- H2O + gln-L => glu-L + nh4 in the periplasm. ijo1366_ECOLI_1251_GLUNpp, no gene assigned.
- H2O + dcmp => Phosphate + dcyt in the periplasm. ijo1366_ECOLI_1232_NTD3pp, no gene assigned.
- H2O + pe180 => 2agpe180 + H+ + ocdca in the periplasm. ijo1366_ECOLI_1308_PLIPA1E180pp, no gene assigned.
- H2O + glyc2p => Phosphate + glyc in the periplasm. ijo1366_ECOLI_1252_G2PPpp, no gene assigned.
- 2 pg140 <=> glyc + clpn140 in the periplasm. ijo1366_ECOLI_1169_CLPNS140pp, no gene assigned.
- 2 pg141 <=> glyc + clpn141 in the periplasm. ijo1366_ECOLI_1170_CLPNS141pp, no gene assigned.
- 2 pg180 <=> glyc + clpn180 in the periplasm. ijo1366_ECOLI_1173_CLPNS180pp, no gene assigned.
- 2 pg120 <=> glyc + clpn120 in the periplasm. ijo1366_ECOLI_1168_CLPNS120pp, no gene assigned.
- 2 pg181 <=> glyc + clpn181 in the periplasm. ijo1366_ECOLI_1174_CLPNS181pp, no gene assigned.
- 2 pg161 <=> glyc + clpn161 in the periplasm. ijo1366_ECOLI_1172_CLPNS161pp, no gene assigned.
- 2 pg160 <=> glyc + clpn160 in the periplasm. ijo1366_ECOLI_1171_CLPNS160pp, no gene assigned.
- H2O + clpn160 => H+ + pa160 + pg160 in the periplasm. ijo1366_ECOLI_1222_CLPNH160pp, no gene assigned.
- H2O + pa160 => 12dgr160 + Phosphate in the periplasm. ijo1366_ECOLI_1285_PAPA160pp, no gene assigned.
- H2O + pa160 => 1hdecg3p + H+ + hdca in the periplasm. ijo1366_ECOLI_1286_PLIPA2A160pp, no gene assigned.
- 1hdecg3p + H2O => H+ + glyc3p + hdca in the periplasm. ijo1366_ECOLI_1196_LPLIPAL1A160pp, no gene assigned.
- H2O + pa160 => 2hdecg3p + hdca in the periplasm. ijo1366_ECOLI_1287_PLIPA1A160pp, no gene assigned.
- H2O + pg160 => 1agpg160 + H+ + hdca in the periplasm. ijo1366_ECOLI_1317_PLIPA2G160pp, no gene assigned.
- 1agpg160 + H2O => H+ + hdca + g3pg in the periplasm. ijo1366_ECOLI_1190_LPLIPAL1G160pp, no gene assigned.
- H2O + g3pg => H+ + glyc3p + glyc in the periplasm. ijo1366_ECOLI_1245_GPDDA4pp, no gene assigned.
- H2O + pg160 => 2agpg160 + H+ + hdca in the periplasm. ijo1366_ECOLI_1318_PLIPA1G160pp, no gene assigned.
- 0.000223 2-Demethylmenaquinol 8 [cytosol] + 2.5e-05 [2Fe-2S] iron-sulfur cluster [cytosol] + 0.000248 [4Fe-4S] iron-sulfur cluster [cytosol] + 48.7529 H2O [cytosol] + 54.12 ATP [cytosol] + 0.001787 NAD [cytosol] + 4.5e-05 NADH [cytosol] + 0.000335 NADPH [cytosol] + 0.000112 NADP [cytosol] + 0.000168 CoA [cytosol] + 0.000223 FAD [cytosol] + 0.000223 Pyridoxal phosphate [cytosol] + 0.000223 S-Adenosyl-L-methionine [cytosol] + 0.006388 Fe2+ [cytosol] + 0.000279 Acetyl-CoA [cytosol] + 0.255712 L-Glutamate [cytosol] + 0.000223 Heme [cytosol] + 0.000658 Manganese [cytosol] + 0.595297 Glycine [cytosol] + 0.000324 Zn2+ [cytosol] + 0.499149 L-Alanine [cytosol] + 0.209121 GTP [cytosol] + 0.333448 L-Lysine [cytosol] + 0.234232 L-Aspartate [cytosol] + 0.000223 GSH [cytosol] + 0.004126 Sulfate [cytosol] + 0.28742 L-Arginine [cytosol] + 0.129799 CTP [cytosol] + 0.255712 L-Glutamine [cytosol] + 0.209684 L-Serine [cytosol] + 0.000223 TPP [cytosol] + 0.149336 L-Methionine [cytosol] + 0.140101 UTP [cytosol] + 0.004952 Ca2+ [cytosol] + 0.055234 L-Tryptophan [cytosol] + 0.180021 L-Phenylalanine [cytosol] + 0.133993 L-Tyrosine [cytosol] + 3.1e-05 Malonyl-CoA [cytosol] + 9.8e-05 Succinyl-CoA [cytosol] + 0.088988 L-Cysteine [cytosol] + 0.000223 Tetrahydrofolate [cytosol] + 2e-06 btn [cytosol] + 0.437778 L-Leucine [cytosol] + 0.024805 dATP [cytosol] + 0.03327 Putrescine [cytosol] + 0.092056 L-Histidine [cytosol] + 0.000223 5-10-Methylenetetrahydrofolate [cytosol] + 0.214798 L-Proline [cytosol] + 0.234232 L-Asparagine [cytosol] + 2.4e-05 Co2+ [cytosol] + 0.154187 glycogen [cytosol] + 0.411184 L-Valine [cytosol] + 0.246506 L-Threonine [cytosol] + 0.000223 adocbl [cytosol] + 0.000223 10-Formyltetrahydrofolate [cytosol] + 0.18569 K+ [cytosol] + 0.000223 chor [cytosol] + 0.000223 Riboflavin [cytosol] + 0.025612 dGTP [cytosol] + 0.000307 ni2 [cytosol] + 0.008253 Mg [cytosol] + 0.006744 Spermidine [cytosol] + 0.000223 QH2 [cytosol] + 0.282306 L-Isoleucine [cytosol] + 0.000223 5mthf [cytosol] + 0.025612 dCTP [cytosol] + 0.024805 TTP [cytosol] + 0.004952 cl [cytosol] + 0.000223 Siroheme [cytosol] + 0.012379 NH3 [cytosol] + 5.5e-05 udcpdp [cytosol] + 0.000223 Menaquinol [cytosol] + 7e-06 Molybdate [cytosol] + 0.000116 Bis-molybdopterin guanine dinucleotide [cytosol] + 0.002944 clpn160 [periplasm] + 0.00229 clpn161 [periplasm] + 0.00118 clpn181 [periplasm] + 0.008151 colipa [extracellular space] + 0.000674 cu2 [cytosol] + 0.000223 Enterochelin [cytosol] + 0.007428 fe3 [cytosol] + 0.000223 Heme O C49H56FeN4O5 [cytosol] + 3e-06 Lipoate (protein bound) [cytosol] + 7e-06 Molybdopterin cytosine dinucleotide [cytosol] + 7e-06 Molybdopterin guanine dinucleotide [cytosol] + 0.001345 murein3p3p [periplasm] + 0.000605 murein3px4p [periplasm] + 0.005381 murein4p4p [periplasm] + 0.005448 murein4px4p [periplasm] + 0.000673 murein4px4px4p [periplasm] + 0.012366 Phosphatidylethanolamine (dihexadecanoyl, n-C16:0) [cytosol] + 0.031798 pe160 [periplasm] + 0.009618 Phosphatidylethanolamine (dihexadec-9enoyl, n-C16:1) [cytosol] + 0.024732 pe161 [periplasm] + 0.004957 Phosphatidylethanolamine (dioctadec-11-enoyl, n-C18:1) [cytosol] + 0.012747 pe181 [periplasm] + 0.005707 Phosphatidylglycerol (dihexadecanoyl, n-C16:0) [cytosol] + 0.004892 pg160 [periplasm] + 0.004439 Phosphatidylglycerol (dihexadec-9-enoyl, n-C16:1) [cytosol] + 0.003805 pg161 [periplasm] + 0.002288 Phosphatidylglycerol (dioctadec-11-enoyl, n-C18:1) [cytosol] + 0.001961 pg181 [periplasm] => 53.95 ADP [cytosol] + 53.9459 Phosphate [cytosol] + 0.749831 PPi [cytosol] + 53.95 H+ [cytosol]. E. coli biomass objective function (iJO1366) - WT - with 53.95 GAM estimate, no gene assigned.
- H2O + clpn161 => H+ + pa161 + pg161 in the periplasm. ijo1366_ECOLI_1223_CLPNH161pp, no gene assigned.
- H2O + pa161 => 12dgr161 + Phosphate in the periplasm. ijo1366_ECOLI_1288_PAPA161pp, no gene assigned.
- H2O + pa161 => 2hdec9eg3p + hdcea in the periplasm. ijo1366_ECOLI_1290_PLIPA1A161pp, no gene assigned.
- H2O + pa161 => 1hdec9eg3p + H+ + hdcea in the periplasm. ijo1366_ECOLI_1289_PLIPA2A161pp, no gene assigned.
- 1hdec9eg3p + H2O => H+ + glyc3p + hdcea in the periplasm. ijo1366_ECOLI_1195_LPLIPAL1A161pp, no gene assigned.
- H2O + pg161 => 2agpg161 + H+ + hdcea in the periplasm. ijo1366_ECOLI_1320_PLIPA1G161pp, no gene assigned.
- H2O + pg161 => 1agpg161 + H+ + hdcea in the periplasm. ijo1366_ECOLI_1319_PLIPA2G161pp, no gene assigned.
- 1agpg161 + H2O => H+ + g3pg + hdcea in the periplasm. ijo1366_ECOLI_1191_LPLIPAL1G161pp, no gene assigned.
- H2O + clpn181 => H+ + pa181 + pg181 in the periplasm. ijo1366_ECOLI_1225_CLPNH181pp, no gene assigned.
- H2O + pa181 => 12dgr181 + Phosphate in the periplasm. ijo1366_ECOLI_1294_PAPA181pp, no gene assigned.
============================================================
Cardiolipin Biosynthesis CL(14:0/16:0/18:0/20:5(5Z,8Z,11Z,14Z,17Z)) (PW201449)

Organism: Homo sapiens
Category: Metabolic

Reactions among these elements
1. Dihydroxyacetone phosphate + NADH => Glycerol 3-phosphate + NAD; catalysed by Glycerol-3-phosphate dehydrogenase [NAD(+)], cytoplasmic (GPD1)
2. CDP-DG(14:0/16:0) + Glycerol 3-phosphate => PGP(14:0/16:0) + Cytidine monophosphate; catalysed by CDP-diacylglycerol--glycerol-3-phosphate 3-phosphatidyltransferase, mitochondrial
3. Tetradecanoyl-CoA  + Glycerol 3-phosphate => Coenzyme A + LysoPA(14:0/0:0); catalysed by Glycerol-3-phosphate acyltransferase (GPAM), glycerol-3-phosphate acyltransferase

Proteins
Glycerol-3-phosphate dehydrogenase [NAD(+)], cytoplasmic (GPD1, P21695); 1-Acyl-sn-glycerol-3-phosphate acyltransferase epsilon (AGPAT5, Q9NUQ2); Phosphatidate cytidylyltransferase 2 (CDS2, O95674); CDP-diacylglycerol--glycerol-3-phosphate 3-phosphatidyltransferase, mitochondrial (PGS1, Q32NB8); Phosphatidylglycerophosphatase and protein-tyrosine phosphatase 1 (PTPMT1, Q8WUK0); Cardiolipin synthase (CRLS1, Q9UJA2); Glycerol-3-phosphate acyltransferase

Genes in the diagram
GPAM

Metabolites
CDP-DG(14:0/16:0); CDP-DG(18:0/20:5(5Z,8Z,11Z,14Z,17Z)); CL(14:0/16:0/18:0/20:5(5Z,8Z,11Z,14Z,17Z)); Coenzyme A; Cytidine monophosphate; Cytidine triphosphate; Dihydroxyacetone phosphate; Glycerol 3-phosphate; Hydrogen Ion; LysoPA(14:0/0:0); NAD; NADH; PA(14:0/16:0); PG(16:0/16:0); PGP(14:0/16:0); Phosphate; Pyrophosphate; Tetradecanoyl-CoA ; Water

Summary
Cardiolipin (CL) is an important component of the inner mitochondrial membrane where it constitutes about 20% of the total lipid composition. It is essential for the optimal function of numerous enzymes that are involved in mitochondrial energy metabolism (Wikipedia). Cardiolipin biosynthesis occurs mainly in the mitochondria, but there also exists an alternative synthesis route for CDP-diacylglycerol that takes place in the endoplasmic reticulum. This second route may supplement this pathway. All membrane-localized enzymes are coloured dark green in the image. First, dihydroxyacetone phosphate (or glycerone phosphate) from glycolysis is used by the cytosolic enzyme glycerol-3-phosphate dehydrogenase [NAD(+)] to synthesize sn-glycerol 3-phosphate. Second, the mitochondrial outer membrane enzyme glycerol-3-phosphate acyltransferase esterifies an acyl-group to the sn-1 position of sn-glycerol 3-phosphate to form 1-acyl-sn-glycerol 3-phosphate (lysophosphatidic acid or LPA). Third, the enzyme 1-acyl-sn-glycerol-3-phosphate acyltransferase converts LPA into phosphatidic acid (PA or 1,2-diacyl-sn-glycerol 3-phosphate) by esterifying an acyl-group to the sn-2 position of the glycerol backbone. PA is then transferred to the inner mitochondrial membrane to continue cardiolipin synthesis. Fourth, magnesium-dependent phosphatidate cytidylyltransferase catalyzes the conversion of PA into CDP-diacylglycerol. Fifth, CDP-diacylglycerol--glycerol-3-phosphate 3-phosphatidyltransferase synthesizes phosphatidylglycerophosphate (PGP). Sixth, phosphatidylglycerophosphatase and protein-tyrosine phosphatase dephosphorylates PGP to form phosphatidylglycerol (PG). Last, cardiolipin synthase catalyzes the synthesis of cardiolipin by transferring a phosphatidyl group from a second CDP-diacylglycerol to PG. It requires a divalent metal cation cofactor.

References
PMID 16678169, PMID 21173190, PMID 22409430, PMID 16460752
============================================================
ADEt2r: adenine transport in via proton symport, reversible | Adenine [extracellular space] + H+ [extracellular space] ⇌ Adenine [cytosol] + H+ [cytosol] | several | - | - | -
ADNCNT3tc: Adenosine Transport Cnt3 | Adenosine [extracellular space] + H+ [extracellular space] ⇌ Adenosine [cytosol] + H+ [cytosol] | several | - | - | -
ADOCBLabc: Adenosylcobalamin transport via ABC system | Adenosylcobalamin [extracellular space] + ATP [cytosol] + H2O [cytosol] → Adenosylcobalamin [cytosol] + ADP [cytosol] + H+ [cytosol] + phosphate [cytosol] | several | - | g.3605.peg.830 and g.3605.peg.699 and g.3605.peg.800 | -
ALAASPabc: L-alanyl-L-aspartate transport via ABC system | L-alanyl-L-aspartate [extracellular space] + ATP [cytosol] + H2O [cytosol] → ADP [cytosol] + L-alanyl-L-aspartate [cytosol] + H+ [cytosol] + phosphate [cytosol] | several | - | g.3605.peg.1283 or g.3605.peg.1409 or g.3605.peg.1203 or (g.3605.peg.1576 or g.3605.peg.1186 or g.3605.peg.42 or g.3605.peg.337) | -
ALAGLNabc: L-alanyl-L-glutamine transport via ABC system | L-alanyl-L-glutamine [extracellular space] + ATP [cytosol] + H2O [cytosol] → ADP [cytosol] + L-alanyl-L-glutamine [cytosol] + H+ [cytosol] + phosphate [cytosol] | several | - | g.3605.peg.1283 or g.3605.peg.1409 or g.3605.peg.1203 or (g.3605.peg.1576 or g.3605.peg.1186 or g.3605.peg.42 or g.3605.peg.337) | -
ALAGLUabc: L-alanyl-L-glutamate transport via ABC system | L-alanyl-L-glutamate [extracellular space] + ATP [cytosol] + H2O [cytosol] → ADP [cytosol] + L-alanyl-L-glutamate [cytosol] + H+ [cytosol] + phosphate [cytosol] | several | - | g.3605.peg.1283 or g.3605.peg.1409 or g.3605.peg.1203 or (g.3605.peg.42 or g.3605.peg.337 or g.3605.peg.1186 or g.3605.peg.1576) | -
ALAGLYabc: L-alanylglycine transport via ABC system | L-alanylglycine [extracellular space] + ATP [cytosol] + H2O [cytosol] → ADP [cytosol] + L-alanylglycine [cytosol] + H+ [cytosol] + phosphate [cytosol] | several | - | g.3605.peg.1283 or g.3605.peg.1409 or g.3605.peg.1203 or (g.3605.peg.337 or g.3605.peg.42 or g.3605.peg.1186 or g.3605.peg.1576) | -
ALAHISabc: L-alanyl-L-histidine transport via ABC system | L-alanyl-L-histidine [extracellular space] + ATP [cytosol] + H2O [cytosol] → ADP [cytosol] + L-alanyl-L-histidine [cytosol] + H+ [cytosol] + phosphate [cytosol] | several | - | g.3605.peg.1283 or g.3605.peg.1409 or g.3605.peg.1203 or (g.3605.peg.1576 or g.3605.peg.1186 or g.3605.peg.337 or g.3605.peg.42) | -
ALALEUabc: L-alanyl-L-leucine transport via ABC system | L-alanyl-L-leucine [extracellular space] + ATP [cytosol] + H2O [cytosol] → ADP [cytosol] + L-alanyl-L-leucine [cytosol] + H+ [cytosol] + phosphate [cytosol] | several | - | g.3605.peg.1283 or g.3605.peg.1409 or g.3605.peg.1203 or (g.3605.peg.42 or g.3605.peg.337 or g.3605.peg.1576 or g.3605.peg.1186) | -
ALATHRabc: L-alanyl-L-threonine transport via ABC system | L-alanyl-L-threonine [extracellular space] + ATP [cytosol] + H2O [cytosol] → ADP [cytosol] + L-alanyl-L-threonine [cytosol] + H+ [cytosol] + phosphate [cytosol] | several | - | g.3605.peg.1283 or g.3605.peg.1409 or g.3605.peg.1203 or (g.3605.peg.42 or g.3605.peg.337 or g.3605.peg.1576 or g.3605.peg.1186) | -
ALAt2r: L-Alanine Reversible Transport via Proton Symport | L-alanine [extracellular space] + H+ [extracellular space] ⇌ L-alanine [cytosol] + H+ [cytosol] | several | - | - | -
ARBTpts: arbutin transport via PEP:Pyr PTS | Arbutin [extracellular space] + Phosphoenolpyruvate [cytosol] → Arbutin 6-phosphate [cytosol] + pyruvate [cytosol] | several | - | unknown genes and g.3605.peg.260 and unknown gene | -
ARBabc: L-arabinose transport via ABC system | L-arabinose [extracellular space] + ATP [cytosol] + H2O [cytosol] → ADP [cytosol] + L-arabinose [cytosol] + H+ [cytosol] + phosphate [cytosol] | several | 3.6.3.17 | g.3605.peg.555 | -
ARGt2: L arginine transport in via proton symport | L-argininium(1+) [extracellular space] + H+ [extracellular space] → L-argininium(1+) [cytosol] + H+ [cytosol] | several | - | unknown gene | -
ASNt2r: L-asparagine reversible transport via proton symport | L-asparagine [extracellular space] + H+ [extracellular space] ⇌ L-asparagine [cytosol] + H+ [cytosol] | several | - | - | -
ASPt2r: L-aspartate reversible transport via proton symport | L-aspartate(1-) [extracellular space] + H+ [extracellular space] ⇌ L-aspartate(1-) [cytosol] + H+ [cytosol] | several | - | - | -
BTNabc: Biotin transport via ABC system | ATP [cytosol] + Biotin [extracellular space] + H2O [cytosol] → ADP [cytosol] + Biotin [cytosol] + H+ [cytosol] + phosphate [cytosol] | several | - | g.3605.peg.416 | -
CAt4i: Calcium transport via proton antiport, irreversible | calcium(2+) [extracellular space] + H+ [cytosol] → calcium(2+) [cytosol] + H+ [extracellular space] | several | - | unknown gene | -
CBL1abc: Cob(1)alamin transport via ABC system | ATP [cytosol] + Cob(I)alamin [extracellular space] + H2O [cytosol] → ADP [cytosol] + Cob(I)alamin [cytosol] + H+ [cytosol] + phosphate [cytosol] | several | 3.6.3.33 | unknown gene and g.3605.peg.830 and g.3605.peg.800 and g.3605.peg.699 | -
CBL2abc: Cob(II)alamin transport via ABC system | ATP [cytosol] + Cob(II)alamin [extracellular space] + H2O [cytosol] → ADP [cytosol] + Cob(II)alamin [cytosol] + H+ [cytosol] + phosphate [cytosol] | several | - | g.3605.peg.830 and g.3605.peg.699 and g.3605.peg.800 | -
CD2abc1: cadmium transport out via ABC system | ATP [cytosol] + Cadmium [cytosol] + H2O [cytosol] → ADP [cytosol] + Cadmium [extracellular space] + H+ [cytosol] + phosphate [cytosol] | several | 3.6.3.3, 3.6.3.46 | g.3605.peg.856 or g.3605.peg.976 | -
============================================================
Task to complete. From the records above, pull out each line that has "GPAM".

Reply to the exercise.
3. Tetradecanoyl-CoA  + Glycerol 3-phosphate => Coenzyme A + LysoPA(14:0/0:0); catalysed by Glycerol-3-phosphate acyltransferase (GPAM), glycerol-3-phosphate acyltransferase
GPAM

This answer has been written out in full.